* _SUPPLIED RECORDS_:
---

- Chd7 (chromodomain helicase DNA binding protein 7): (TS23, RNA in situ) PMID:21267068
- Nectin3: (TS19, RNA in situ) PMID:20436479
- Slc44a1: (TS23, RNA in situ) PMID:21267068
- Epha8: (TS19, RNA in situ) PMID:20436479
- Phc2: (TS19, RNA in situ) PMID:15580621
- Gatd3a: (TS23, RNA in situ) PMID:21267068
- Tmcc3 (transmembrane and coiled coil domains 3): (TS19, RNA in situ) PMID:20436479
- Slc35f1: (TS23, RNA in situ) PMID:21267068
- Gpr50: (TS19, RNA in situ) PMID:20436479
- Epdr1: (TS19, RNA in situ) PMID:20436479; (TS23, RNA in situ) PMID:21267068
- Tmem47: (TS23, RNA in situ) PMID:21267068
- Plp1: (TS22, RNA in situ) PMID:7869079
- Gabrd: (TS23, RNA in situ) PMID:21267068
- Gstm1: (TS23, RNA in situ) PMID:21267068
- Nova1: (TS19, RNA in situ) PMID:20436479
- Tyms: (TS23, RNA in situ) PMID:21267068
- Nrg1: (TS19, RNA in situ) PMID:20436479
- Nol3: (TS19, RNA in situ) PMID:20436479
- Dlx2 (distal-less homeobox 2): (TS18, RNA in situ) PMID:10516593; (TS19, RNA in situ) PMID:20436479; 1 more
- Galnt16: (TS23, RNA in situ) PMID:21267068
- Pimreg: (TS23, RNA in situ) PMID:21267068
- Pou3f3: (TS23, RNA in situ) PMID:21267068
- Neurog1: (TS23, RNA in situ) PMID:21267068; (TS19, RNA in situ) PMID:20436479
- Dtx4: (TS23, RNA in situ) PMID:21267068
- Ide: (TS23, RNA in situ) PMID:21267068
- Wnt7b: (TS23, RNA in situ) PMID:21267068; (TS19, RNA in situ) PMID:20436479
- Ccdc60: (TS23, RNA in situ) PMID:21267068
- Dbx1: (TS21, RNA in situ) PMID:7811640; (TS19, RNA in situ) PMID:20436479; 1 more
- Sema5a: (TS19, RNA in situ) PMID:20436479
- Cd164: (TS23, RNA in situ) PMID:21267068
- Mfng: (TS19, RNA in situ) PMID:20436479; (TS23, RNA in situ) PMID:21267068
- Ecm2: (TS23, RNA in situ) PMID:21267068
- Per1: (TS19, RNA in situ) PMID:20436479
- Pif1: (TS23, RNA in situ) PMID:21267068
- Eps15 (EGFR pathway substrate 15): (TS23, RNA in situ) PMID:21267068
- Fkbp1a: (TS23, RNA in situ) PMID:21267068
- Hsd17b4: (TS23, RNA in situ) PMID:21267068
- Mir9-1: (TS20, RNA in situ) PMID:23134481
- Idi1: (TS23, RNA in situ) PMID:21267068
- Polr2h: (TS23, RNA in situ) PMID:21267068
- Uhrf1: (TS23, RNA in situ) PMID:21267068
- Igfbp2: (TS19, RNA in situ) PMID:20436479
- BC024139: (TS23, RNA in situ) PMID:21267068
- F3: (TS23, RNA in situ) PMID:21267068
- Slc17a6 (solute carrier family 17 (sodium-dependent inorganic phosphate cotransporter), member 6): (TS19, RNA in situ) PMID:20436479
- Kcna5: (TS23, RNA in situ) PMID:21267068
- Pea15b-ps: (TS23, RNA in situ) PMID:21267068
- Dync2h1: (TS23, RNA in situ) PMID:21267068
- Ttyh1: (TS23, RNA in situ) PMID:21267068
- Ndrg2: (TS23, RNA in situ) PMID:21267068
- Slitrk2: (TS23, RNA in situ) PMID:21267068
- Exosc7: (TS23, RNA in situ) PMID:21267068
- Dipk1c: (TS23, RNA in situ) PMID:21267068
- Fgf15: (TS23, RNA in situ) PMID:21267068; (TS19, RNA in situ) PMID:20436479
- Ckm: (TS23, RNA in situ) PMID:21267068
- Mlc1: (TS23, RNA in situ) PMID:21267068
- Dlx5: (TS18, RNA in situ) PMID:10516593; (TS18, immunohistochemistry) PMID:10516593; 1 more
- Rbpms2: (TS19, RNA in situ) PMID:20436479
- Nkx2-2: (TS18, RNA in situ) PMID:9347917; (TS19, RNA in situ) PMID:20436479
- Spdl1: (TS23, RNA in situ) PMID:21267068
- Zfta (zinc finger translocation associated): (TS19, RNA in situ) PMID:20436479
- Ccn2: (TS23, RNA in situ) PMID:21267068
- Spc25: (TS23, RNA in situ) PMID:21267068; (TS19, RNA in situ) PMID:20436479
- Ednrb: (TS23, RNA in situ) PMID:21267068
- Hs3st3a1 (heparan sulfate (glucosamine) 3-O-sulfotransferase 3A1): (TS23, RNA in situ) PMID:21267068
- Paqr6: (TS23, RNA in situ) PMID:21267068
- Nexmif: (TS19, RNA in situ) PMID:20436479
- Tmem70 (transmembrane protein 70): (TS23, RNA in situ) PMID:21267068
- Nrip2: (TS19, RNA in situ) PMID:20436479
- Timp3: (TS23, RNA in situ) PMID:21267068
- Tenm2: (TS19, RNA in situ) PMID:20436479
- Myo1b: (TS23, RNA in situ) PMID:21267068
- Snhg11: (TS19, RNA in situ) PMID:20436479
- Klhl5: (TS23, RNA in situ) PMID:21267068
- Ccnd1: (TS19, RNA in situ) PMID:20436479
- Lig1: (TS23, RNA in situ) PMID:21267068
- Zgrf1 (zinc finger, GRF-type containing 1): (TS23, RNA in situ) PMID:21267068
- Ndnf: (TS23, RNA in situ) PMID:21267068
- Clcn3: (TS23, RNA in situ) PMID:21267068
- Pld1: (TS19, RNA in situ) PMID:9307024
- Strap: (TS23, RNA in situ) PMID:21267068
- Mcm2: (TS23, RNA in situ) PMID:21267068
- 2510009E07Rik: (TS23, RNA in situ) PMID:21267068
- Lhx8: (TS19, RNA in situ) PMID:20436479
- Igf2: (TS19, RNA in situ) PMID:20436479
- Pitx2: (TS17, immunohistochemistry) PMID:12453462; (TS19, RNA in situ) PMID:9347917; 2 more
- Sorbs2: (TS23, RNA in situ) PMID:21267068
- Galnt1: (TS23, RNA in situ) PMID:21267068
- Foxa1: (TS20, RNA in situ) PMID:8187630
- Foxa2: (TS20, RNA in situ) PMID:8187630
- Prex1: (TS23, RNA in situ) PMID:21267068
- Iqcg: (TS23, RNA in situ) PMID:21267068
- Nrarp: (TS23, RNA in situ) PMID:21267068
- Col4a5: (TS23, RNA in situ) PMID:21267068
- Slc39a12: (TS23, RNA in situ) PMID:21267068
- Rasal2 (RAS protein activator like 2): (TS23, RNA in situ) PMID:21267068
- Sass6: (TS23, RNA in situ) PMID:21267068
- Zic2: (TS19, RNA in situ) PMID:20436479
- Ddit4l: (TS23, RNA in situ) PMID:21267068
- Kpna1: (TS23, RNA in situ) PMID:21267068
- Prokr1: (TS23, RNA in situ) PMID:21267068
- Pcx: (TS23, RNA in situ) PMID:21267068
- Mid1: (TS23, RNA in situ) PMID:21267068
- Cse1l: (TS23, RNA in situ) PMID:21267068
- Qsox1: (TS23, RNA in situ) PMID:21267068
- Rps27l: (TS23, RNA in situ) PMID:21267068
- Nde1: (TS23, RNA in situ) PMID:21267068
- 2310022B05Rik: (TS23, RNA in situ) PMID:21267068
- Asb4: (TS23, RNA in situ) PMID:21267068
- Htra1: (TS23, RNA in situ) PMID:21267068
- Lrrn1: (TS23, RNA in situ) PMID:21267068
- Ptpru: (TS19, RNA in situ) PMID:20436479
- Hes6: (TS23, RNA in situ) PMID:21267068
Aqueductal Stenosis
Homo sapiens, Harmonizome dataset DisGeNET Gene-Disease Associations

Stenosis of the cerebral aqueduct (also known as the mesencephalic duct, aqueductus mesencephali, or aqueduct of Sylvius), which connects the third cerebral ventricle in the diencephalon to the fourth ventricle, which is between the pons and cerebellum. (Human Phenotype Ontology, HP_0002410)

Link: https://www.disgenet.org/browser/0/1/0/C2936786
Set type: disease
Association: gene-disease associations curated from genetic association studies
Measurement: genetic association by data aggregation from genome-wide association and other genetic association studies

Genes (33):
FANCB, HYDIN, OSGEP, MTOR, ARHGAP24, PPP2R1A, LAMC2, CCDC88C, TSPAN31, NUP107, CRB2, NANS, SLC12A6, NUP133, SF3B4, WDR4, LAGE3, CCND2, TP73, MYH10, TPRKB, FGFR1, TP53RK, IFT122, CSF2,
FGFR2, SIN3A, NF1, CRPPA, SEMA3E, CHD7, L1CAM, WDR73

---

* _WHAT YOU ARE ASKED TO DO_: Please reproduce the lines from the line with "- Fgf15: (TS23, RNA" to the line with "- Ccn2: (TS23, RNA in situ) PMID:21267068", both ends included, exactly as they appear above.

* _REPLY TO THE EXERCISE_:
- Fgf15: (TS23, RNA in situ) PMID:21267068; (TS19, RNA in situ) PMID:20436479
- Ckm: (TS23, RNA in situ) PMID:21267068
- Mlc1: (TS23, RNA in situ) PMID:21267068
- Dlx5: (TS18, RNA in situ) PMID:10516593; (TS18, immunohistochemistry) PMID:10516593; 1 more
- Rbpms2: (TS19, RNA in situ) PMID:20436479
- Nkx2-2: (TS18, RNA in situ) PMID:9347917; (TS19, RNA in situ) PMID:20436479
- Spdl1: (TS23, RNA in situ) PMID:21267068
- Zfta (zinc finger translocation associated): (TS19, RNA in situ) PMID:20436479
- Ccn2: (TS23, RNA in situ) PMID:21267068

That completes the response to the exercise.